• THE DATA
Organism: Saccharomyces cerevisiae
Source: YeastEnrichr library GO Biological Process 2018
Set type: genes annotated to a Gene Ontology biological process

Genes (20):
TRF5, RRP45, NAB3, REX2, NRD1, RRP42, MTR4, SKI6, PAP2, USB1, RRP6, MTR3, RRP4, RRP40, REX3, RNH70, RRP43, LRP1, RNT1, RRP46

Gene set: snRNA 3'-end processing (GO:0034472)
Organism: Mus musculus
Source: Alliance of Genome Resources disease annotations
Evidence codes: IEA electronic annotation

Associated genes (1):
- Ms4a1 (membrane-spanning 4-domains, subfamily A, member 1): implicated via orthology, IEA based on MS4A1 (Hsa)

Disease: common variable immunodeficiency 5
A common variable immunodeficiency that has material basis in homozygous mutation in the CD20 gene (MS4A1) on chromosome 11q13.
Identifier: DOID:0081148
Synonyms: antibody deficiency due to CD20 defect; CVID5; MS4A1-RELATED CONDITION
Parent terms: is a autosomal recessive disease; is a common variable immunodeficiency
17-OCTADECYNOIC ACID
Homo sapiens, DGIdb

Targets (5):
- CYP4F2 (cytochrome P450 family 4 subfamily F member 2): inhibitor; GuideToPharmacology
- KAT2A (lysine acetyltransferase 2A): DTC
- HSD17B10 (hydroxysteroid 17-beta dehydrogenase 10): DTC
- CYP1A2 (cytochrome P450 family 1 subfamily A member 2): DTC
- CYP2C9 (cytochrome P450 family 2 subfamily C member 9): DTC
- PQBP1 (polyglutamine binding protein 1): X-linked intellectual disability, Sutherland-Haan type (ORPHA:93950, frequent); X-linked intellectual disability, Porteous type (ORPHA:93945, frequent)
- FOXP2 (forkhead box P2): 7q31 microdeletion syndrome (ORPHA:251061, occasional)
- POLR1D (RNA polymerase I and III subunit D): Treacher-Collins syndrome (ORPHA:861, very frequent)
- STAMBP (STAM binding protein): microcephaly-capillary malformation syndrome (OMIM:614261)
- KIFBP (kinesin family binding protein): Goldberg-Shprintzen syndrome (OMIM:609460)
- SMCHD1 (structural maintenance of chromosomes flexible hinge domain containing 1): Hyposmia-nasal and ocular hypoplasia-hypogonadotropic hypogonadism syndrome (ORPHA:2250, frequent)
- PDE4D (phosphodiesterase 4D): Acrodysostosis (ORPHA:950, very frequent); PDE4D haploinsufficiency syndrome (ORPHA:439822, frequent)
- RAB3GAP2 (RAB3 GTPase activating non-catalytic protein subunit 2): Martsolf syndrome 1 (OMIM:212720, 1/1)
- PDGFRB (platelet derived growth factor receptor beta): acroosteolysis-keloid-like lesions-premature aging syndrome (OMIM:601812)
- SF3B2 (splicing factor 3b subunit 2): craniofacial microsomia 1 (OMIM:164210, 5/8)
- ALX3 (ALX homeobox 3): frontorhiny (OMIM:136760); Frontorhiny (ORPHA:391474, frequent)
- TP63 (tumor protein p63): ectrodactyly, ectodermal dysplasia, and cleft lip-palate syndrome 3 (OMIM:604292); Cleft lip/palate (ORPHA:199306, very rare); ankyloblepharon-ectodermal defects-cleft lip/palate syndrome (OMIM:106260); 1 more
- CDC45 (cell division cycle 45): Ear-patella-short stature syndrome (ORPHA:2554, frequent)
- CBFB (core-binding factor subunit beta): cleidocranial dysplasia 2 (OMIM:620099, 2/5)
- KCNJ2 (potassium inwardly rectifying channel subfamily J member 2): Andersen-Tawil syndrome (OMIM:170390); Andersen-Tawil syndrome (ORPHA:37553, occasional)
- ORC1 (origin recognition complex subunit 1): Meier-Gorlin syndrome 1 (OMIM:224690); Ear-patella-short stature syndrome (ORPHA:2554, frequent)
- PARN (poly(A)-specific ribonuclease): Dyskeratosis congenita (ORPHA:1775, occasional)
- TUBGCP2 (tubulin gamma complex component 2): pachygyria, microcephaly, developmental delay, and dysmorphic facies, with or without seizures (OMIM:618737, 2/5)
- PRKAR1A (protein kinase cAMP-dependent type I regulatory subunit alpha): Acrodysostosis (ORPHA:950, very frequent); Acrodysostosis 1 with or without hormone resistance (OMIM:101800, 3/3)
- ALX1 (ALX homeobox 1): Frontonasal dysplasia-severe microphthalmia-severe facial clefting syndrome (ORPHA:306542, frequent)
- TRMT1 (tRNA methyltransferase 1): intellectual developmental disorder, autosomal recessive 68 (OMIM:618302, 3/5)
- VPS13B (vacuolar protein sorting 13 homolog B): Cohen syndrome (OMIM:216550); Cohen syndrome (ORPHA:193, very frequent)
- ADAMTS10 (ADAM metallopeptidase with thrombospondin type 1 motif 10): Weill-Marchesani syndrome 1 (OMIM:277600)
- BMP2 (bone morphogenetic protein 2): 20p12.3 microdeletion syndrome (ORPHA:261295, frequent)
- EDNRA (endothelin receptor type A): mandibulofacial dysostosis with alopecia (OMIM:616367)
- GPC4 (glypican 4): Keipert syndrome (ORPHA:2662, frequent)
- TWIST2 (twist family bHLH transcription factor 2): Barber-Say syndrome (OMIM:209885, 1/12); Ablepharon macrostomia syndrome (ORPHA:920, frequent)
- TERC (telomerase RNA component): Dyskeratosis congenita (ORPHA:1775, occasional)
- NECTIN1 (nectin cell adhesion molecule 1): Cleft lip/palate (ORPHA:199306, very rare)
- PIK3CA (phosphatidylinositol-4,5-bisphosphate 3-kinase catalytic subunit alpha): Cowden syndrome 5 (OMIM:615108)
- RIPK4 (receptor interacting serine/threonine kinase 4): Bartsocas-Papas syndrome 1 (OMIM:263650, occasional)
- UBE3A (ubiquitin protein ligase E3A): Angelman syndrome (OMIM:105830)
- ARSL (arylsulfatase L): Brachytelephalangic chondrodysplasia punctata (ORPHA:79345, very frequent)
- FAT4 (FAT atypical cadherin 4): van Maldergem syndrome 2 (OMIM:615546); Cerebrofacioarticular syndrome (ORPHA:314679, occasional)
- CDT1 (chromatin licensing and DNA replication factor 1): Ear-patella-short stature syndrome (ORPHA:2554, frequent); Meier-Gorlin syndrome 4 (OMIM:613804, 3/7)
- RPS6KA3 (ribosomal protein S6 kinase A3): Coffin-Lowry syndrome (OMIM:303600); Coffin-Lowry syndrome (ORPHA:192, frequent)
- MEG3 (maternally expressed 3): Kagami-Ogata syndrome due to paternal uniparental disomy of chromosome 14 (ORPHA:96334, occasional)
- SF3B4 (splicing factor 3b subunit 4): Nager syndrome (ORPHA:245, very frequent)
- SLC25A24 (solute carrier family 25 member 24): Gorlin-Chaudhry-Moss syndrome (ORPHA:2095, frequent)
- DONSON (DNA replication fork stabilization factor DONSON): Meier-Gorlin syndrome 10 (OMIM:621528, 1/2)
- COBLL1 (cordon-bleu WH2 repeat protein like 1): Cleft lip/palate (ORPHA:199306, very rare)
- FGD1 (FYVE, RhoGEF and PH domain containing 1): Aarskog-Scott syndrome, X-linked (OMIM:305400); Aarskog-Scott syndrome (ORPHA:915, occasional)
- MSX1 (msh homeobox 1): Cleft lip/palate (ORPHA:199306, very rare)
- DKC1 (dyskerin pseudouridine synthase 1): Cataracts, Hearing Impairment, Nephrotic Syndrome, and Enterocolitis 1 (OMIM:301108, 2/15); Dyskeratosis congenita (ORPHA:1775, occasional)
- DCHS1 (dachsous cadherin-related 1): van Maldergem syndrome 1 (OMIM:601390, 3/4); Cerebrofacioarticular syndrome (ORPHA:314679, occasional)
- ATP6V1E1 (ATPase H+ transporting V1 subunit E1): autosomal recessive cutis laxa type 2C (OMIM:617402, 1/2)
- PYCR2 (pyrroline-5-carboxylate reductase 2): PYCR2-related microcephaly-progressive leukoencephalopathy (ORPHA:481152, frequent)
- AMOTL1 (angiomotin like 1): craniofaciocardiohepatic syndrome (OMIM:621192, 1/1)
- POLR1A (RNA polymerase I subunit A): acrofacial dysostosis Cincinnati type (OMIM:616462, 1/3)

• INSTRUCTIONS FOR THE TASK
Could you transcribe the entries above word for word, from the line with "- POLR1D (RNA" down to the line with "- KIFBP (kinesin", keeping both?

• THE COMPLETED TASK
- POLR1D (RNA polymerase I and III subunit D): Treacher-Collins syndrome (ORPHA:861, very frequent)
- STAMBP (STAM binding protein): microcephaly-capillary malformation syndrome (OMIM:614261)
- KIFBP (kinesin family binding protein): Goldberg-Shprintzen syndrome (OMIM:609460)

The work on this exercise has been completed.